Data extracted from a collection:

++++

# Abnormal Hair Texture MP:0002074

Organism: Mus musculus
Source: Enrichr library MGI Mammalian Phenotype Level 4 2024
Set type: genes associated with a phenotype
Resource: http://www.informatics.jax.org/

Genes (23):
- Acd (adrenocortical dysplasia)
- Arpc4 (actin related protein 2/3 complex, subunit 4)
- Atp7a (ATPase, copper transporting, alpha polypeptide)
- C8ORF44-SGK3
- Cers4 (ceramide synthase 4)
- Dsg4 (desmoglein 4)
- Dsp (desmoplakin)
- Eda (ectodysplasin-A)
- Edar (ectodysplasin-A receptor)
- Edaradd (EDAR associated via death domain)
- Egfr (epidermal growth factor receptor)
- Foxq1 (forkhead box Q1)
- Gata3 (GATA binding protein 3)
- Hephl1 (hephaestin-like 1)
- Hoxc13 (homeobox C13)
- Ide (insulin degrading enzyme)
- Il2rb (interleukin 2 receptor, beta chain)
- Krt25 (keratin 25)
- Rad18 (RAD18 E3 ubiquitin protein ligase)
- Sgsh (N-sulfoglucosamine sulfohydrolase (sulfamidase))
- Supt7l (SPT7-like, STAGA complex gamma subunit)
- Tgfa (transforming growth factor alpha)
- Tgm3 (transglutaminase 3, E polypeptide)
# C2orf44

Organism: Homo sapiens
Source: Harmonizome dataset Pathway Commons Protein-Protein Interactions
Set type: interacting protein
Association: protein-protein associations from low-throughput or high-throughput protein-protein interaction data
Measurement: association by data aggregation

chromosome 2 open reading frame 44.  (NCBI Entrez Gene Database, 80304)

Genes (94):
- ACTG1 (actin gamma 1)
- AGO1 (argonaute RISC component 1)
- ANKRD28 (ankyrin repeat domain 28)
- ANKRD44 (ankyrin repeat domain 44)
- ANKRD52 (ankyrin repeat domain 52)
- ANXA1 (annexin A1)
- BACH1 (BTB domain and CNC homolog 1)
- BICD1 (BICD cargo adaptor 1)
- BICD2 (BICD cargo adaptor 2)
- BORA (BORA aurora kinase A activator)
- BTN1A1 (butyrophilin subfamily 1 member A1)
- CCP110 (centriolar coiled-coil protein 110)
- CEP97 (centrosomal protein 97)
- CNOT11 (CCR4-NOT transcription complex subunit 11)
- CNOT12 (CCR4-NOT transcription complex subunit 12)
- CNOT2 (CCR4-NOT transcription complex subunit 2)
- CNOT3 (CCR4-NOT transcription complex subunit 3)
- COL1A1 (collagen type I alpha 1 chain)
- CSNK1E (casein kinase 1 epsilon)
- CSNK1G1 (casein kinase 1 gamma 1)
- CSNK1G2 (casein kinase 1 gamma 2)
- CYLD (CYLD lysine 63 deubiquitinase)
- DAB2 (DAB adaptor protein 2)
- DCTPP1 (dCTP pyrophosphatase 1)
- DDX17 (DEAD-box helicase 17)
- DDX41 (DEAD-box helicase 41)
- DHX15 (DEAH-box helicase 15)
- DLAT (dihydrolipoamide S-acetyltransferase)
- DYNC1I1 (dynein cytoplasmic 1 intermediate chain 1)
- ERCC6L (ERCC excision repair 6 like DNA helicase)
- FABP3 (fatty acid binding protein 3)
- FAM222A (family with sequence similarity 222 member A)
- FAM222B (family with sequence similarity 222 member B)
- FLOT2 (flotillin 2)
- GTF3C3 (general transcription factor IIIC subunit 3)
- HAUS1 (HAUS augmin like complex subunit 1)
- HAUS5 (HAUS augmin like complex subunit 5)
- HAUS8 (HAUS augmin like complex subunit 8)
- HCK (HCK proto-oncogene, Src family tyrosine kinase)
- HNF4A (hepatocyte nuclear factor 4 alpha)
- HSPA1B (heat shock protein family A (Hsp70) member 1B)
- KIF24 (kinesin family member 24)
- KNSTRN (kinetochore localized astrin (SPAG5) binding protein)
- KPNB1 (karyopherin subunit beta 1)
- LPL (lipoprotein lipase)
- MED31 (mediator complex subunit 31)
- NLK (nemo like kinase)
- NSUN2 (NOP2/Sun RNA methyltransferase 2)
- NUP214 (nucleoporin 214)
- OBI1 (ORC ubiquitin ligase 1)
- OSBPL6 (oxysterol binding protein like 6)
- PABPN1 (poly(A) binding protein nuclear 1)
- PASK (PAS domain containing serine/threonine kinase)
- PDPK1 (3-phosphoinositide dependent protein kinase 1)
- PKLR (pyruvate kinase L/R)
- PKM (pyruvate kinase M1/2)
- PLK1 (polo like kinase 1)
- PPP6R2 (protein phosphatase 6 regulatory subunit 2)
- PRKAR1A (protein kinase cAMP-dependent type I regulatory subunit alpha)
- PRRC1 (proline rich coiled-coil 1)
- PTHLH (parathyroid hormone like hormone)
- RAB35 (RAB35, member RAS oncogene family)
- RAI14 (retinoic acid induced 14)
- RANBP2 (RAN binding protein 2)
- RANGAP1 (Ran GTPase activating protein 1)
- RBM14 (RNA binding motif protein 14)
- RBMX (RNA binding motif protein X-linked)
- RGPD4 (RANBP2 like and GRIP domain containing 4)
- RGPD8 (RANBP2 like and GRIP domain containing 8)
- RPLP0 (ribosomal protein lateral stalk subunit P0)
- RPS14 (ribosomal protein S14)
- RPS27 (ribosomal protein S27)
- RUVBL1 (RuvB like AAA ATPase 1)
- RUVBL2 (RuvB like AAA ATPase 2)
- SHANK2 (SH3 and multiple ankyrin repeat domains 2)
- SKI (SKI proto-oncogene)
- SLX4 (SLX4 structure-specific endonuclease subunit)
- SLX4IP (SLX4 interacting protein)
- SMAD4 (SMAD family member 4)
- SPAG5 (sperm associated antigen 5)
- SPAG9 (sperm associated antigen 9)
- SRPX (sushi repeat containing protein X-linked)
- STXBP4 (syntaxin binding protein 4)
- SUMO1 (small ubiquitin like modifier 1)
- TAB1 (TGF-beta activated kinase 1 (MAP3K7) binding protein 1)
- TLE3 (TLE family member 3, transcriptional corepressor)
- TMF1 (TATA element modulatory factor 1)
- TNNT1 (troponin T1, slow skeletal type)
- TOPBP1 (DNA topoisomerase II binding protein 1)
- TRIOBP (TRIO and F-actin binding protein)
- TRPS1 (transcriptional repressor GATA binding 1)
- UBAP2L (ubiquitin associated protein 2 like)
- UBC (ubiquitin C)
- UBE3A (ubiquitin protein ligase E3A)

Link: http://www.ncbi.nlm.nih.gov/gene/80304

++++

**Exercise directions**
Would you set down, word for word, the lines from the opening of the entries above through the line with "- BACH1 (BTB domain and CNC homolog 1)", both included, and no others?

**Final answer**
# Abnormal Hair Texture MP:0002074

Organism: Mus musculus
Source: Enrichr library MGI Mammalian Phenotype Level 4 2024
Set type: genes associated with a phenotype
Resource: http://www.informatics.jax.org/

Genes (23):
- Acd (adrenocortical dysplasia)
- Arpc4 (actin related protein 2/3 complex, subunit 4)
- Atp7a (ATPase, copper transporting, alpha polypeptide)
- C8ORF44-SGK3
- Cers4 (ceramide synthase 4)
- Dsg4 (desmoglein 4)
- Dsp (desmoplakin)
- Eda (ectodysplasin-A)
- Edar (ectodysplasin-A receptor)
- Edaradd (EDAR associated via death domain)
- Egfr (epidermal growth factor receptor)
- Foxq1 (forkhead box Q1)
- Gata3 (GATA binding protein 3)
- Hephl1 (hephaestin-like 1)
- Hoxc13 (homeobox C13)
- Ide (insulin degrading enzyme)
- Il2rb (interleukin 2 receptor, beta chain)
- Krt25 (keratin 25)
- Rad18 (RAD18 E3 ubiquitin protein ligase)
- Sgsh (N-sulfoglucosamine sulfohydrolase (sulfamidase))
- Supt7l (SPT7-like, STAGA complex gamma subunit)
- Tgfa (transforming growth factor alpha)
- Tgm3 (transglutaminase 3, E polypeptide)
# C2orf44

Organism: Homo sapiens
Source: Harmonizome dataset Pathway Commons Protein-Protein Interactions
Set type: interacting protein
Association: protein-protein associations from low-throughput or high-throughput protein-protein interaction data
Measurement: association by data aggregation

chromosome 2 open reading frame 44.  (NCBI Entrez Gene Database, 80304)

Genes (94):
- ACTG1 (actin gamma 1)
- AGO1 (argonaute RISC component 1)
- ANKRD28 (ankyrin repeat domain 28)
- ANKRD44 (ankyrin repeat domain 44)
- ANKRD52 (ankyrin repeat domain 52)
- ANXA1 (annexin A1)
- BACH1 (BTB domain and CNC homolog 1)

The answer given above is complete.